Similarly as with radial functions, we may also represent an orientation dependent function also as a superposition of fibre components. The typical case is that we want to model an fiber ODF. This can be done as follows

% define a fibre
f = fibre.beta(cs)

% define a density function along this fiber
SO3F = SO3FunCBF(f,'halfwidth',10*degree)

% plot it
plot(SO3F)
f = fibre (m-3m → xyz)
 
  h || r: (12 6 11) || (1,1,4)
 o1 → o2: (0°,35.3°,45°) → (90°,62.8°,45°)
 
SO3F = SO3FunCBF (m-3m → xyz)
 
  kernel: de la Vallee Poussin, halfwidth 10°
  fibre : (12 6 11) || 1,1,4
  weight: 1

For further information, see fiber ODFs.

The Bingham Distribution

A last family of orientation dependent functions are Bingham distributions.
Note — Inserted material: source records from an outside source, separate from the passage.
AGORA2 Cutibacterium acnes HL096PA1, a genome-scale metabolic model of Cutibacterium acnes HL096PA1: subsystems with one or two reactions

- 3-hydroxypropanoyl-CoA(4-) <-> Water + acryloyl-CoA(4-) in the cytosol. 3-Hydroxypropionyl-CoA hydro-lyase, encoded by WP_002515985.1.
Subsystem: Carbon fixation pathways in prokaryotes

- 4-nitrophenyl phosphate(2-) + Water -> proton + hydrogenphosphate + 4-Hydroxynitrobenzene, p-Nitrophenol in the cytosol. 4-Nitrophenyl phosphate phosphohydrolase (EC 3.1.3.1, 3.1.3.2, 3.1.3.41), encoded by WP_002515873.1 or WP_002515940.1 or WP_002513310.1 or WP_002515785.1.
Subsystem: Aminobenzoate degradation

- crotonoyl-CoA(4-) + proton + Nicotinamide adenine dinucleotide - reduced <-> Butanoyl-CoA + Nicotinamide adenine dinucleotide in the cytosol. acyl-CoA dehydrogenase (butanoyl-CoA) (EC 1.3.8.1), encoded by PAGK_RS11055.
- (R)-Acetoin + Coenzyme A + Nicotinamide adenine dinucleotide <-> Acetaldehyde + Acetyl-CoA + proton + Nicotinamide adenine dinucleotide - reduced in the cytosol. acetoin dehydrogenase complex (EC 2.3.1.190), no gene assigned.
Subsystem: Butanoate metabolism

- cis-1,2-Anthracenediol + Nicotinamide adenine dinucleotide <-> 1,2-Anthracenediol + proton + Nicotinamide adenine dinucleotide - reduced in the cytosol. anthracene cis-1,2-dihydrodiol:NAD+ 1,2-oxidoreductase, encoded by WP_002520249.1.
Subsystem: Polycyclic aromatic hydrocarbon degradation

- Acyl coenzyme A + 1-Alkenylglycerophosphocholine <-> Choline plasmalogen + Coenzyme A + proton in the cytosol. Acyl-CoA:1-O-alk-1-enyl-glycero-3-phosphocholine 2-O-acyltransferase, encoded by WP_002517543.1.
Subsystem: Ether lipid metabolism

- cis-beta-D-Glucosyl-2-hydroxycinnamate + Water -> cis-2-coumarate + D-glucose + proton in the cytosol. Beta-D-Glucosyl-2-Coumarinate Glucohydrolase (EC 3.2.1.21), encoded by WP_002520480.1 or PAGK_RS05880.
Subsystem: Stilbene, coumarine and lignin synthesis

- Biuret + Water <-> Allophanate + Ammonium in the cytosol. biuret amidohydrolase, encoded by PAGK_RS03450 or WP_002516961.1.
- Biuret + Water + proton <-> Carbon dioxide + Ammonium + Urea in the cytosol. Biuret amidohydrolase, encoded by WP_002516961.1 or PAGK_RS03450.
Subsystem: Atrazine degradation

- (3S)-Citryl-CoA <-> Acetyl-CoA + proton + Oxaloacetate in the cytosol. (3S)-citryl-CoA oxaloacetate-lyase (acetyl-CoA-forming), encoded by PAGK_RS11290 or WP_002517973.1.
Subsystem: C5-branched dibasic acid metabolism

- 4 proton [cytosol] + 0.5 O2 [cytosol] + Ubiquinol-8 [cytosol] -> Water [cytosol] + 4 proton [extracellular space] + Ubiquinone-8 [cytosol]. Cytochrome Cbb3 oxidase (Ubiquinol) (EC 1.10.3.10), encoded by 1134454.3.1546_7.peg or 1134454.3.1557_8.peg or 1134454.3.1558_6.peg or 1134454.3.1559_5.peg.
- Water + Diphosphate -> proton + 2 hydrogenphosphate in the cytosol. Inorganic Diphosphatase (EC 3.6.1.1), encoded by PAGK_RS01500 or WP_002512977.1.
Subsystem: Oxidative phosphorylation

- Cyanoglucoside + Water <-> Cyanohydrin + D-glucose in the cytosol. Cyanoglycoside glucohydrolase, encoded by WP_002520480.1 or PAGK_RS05880.
- (Z)-Phenylacetaldehyde oxime <-> Benzyl cyanide + Water in the cytosol. (Z)-phenylacetaldehyde-oxime hydro-lyase, encoded by WP_002517508.1 or PAGK_RS11415 or WP_002515851.1.
Subsystem: Cyanoamino acid metabolism

- 2-Carboxy-2,5-dihydro-5-oxofuran-2-acetate + proton -> 5-Oxo-4,5-dihydrofuran-2-acetate + Carbon dioxide in the cytosol. 4-carboxymuconolactone decarboxylase (EC 4.1.1.44), encoded by WP_002516614.1.
Subsystem: Benzoate degradation

- 4-Methylmuconolactone <-> 3-Methylmuconolactone in the cytosol. 4-Carboxymethyl-4-methylbut-2-en-1,4-olide methylmutase, encoded by WP_002516520.1.
Subsystem: Toluene degradation

- 2,3-Dimethylmalate <-> Propionate + Pyruvate in the cytosol. 2,3-Dimethylmalate pyruvate-lyase, encoded by WP_002547827.1.
Subsystem: Nicotine degradation

- 11-deoxycorticosterone <-> 20-Hydroxy-3-oxopregn-4-en-21-al in the cytosol. 11-Deoxycorticosterone ketol-isomerase, encoded by PAGK_RS07915 or PAGK_RS07910 or WP_015588689.1.
Subsystem: Steroid metabolism

- ecgonine <-> pseudoecgonine in the cytosol. Ecgonine Isomerase, cytoplasmic, encoded by PAGK_RS11400.
Subsystem: Alkaloid synthesis

- Water + Lactulose -> D-Fructose + D-Galactose in the cytosol. B-galactosidase (Lactulose), encoded by 1134454.3.1781_12.peg.
Subsystem: Heparan sulfate degradation

- L-Glutamyl-tRNA(Glu) + proton + Nicotinamide adenine dinucleotide phosphate - reduced -> L-Glutamate 1-semialdehyde + Nicotinamide adenine dinucleotide phosphate + tRNA (Glu) in the cytosol. glutamyl-tRNA reductase (EC 1.2.1.70), encoded by WP_002519990.1 or PAGK_RS01730.
- ATP + L-glutamate + tRNA (Glu) -> AMP + L-Glutamyl-tRNA(Glu) + Diphosphate in the cytosol. Glutamyl-tRNA synthetase (EC 6.1.1.17), encoded by PAGK_RS09310.
Subsystem: tRNA Charging

- Water + Nicotinamide adenine dinucleotide + trans-Citral <-> Geranic acid + 2 proton + Nicotinamide adenine dinucleotide - reduced in the cytosol. geranial:NAD+ oxidoreductase, encoded by WP_011183651.1 or PAGK_RS01780.
Subsystem: Geraniol degradation

- GTP + Water -> 7,8-dihydroneopterin 3-triphosphate(4-) + Formate + proton in the cytosol. GTP Cyclohydrolase I (EC 3.5.4.16), encoded by 1134454.3.324_1.peg.
- 4a-hydroxytetrahydrobiopterin -> 6,7-dihydrobiopterin + Water in the cytosol. Tetrahydrobiopterin-4A-Carbinolamine Dehydratase, encoded by WP_002517162.1.
Subsystem: Tetrahydrobiopterin metabolism

- gibberellin A1(1-) + Water -> GA2 + D-Galactose in the cytosol. Beta-Galactosidase (EC 3.2.1.23), encoded by WP_002516535.1 or PAGK_RS08510.
Subsystem: Glycosphingolipid metabolism

- L-gulono-1,4-lactone + Water <-> L-gulonate + proton in the cytosol. L-Gulono-1,4-lactone lactonohydrolase, encoded by WP_002534223.1 or WP_002520081.1.
Subsystem: Ascorbate and aldarate metabolism

- Protein serine <-> [Protein]-D-serine in the cytosol. [Protein]-L-serine epimerase, encoded by WP_002516150.1 or PAGK_RS08380.
Subsystem: Histone phosphorylation

- cis-2-Methyl-5-isopropylhexa-2,5-dienal + Water + Nicotinamide adenine dinucleotide <-> cis-2-Methyl-5-isopropylhexa-2,5-dienoic acid + 2 proton + Nicotinamide adenine dinucleotide - reduced in the cytosol. cis-2-Methyl-5-isopropylhexa-2,5-dienal dehydrogenase, encoded by WP_011183651.1 or PAGK_RS01780.
- Water + Nicotinamide adenine dinucleotide + trans-2-Methyl-5-isopropylhexa-2,5-dienal <-> 2 proton + Nicotinamide adenine dinucleotide - reduced + trans-2-Methyl-5-isopropylhexa-2,5-dienoic acid in the cytosol. trans-2-Methyl-5-isopropylhexa-2,5-dienal dehydrogenase, encoded by PAGK_RS01780 or WP_011183651.1.
Subsystem: Limonene and pinene degradation

- Ferricytochrome c + Water + Nitric oxide <-> Ferrocytochrome C + 2 proton + Nitrite in the cytosol. Cytochrome cd1 nitrite reductase (EC:1.7.2.1), encoded by 1134454.3.104_43.peg.
Subsystem: Nitrogen metabolism

- ATP + Coenzyme A + proton + oxalate(2-) <-> AMP + oxalyl-CoA + Diphosphate in the cytosol. Oxalate:CoA ligase (AMP-forming) (EC 6.2.1.8), encoded by WP_002515055.1 or PAGK_RS02245.
Subsystem: Oxalate metabolism

- Nicotinamide adenine dinucleotide + All-trans-Retinol <-> proton + Nicotinamide adenine dinucleotide - reduced + All-trans-Retinal in the cytosol. Retinol Dehydrogenase (All-Trans) (EC 1.1.1.1, 1.1.1.105), encoded by PAGK_RS10160 or WP_002520445.1 or PAGK_RS05665 or PAGK_RS00120 or PAGK_RS02890 or WP_002520084.1.
- All-trans-Retinol <-> 11-cis-retinol in the cytosol. Retinol Isomerase (11-Cis) (EC 5.2.1.7), encoded by WP_002515576.1.
Subsystem: Vitamin A metabolism

- Water + Sedoheptulose 1,7-bisphosphate -> hydrogenphosphate + Sedoheptulose 7-phosphate in the cytosol. Sedoheptulose 1,7-bisphosphate 1-phosphohydrolase, encoded by WP_002520563.1.
Subsystem: Carbon fixation in photosynthetic organisms

- L-arginine + Taurine <-> Ornithine + Taurocyamine in the cytosol. L-arginine:taurine amidinotransferase, encoded by PAGK_RS02425 or WP_002520051.1.
Subsystem: Taurine and hypotaurine metabolism

- Hydrogen peroxide + Reduced thioredoxin -> 2 Water + Oxidized thioredoxin in the cytosol. hydrogen peroxide reductase (thioredoxin) (EC 1.11.1.7), encoded by PAGK_RS02600 or PAGK_RS11555 or WP_002519273.1 or WP_002517223.1.
- 2 Hydrogen peroxide -> 2 Water + O2 in the cytosol. Hydrogen-Peroxide:Hydrogen-Peroxide Oxidoreductase Ec:1.11.1.6, encoded by (WP_002519857.1 or PAGK_RS00495) or (WP_002519857.1 or PAGK_RS00495).
Subsystem: ROS detoxification

- N-[(R)-pantothenoyl]-L-cysteinate + ATP <-> N-((R)-4-Phosphopantothenoyl)-L-cysteine + ADP + proton in the cytosol. ATP:Pantothenate 4-Phosphotransferase (EC 2.7.1.33), encoded by PAGK_RS08995.
Subsystem: CoA catabolism

- Nicotinamide adenine dinucleotide + 5beta-cholestane-3alpha,7alpha,26-triol <-> proton + Nicotinamide adenine dinucleotide - reduced + 3alpha,7alpha-dihydroxy-5beta-cholestan-26-al in the cytosol. Alcohol Dehydrogenase Bile Acid Biosynthesis, encoded by WP_002520445.1 or PAGK_RS10160 or PAGK_RS05665 or PAGK_RS00120 or WP_002520084.1 or PAGK_RS02890.
Subsystem: Bile acid synthesis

Those are parameterized by a vector U of four orientations and a vector kappa of four values specifying the length and direction the half axes of a four dimensional ellipsoid.

kappa = [100 90 80 0];
U = [orientation.byAxisAngle(xvector,[0,180]*degree,cs),...
  orientation.byAxisAngle([yvector,zvector],180*degree,cs)]

SO3F = BinghamODF(kappa,U)

plot(SO3F)
U = orientation (m-3m → xyz)
  size: 1 x 4
 
  Bunge Euler angles in degree
  phi1  Phi phi2
     0    0    0
     0  180    0
    90  180  270
   180    0    0
 
 
SO3F = SO3FunBingham (m-3m → xyz)
 
  kappa: 100 90 80 0
  weight: 1

For further information, see SO3FunBingham.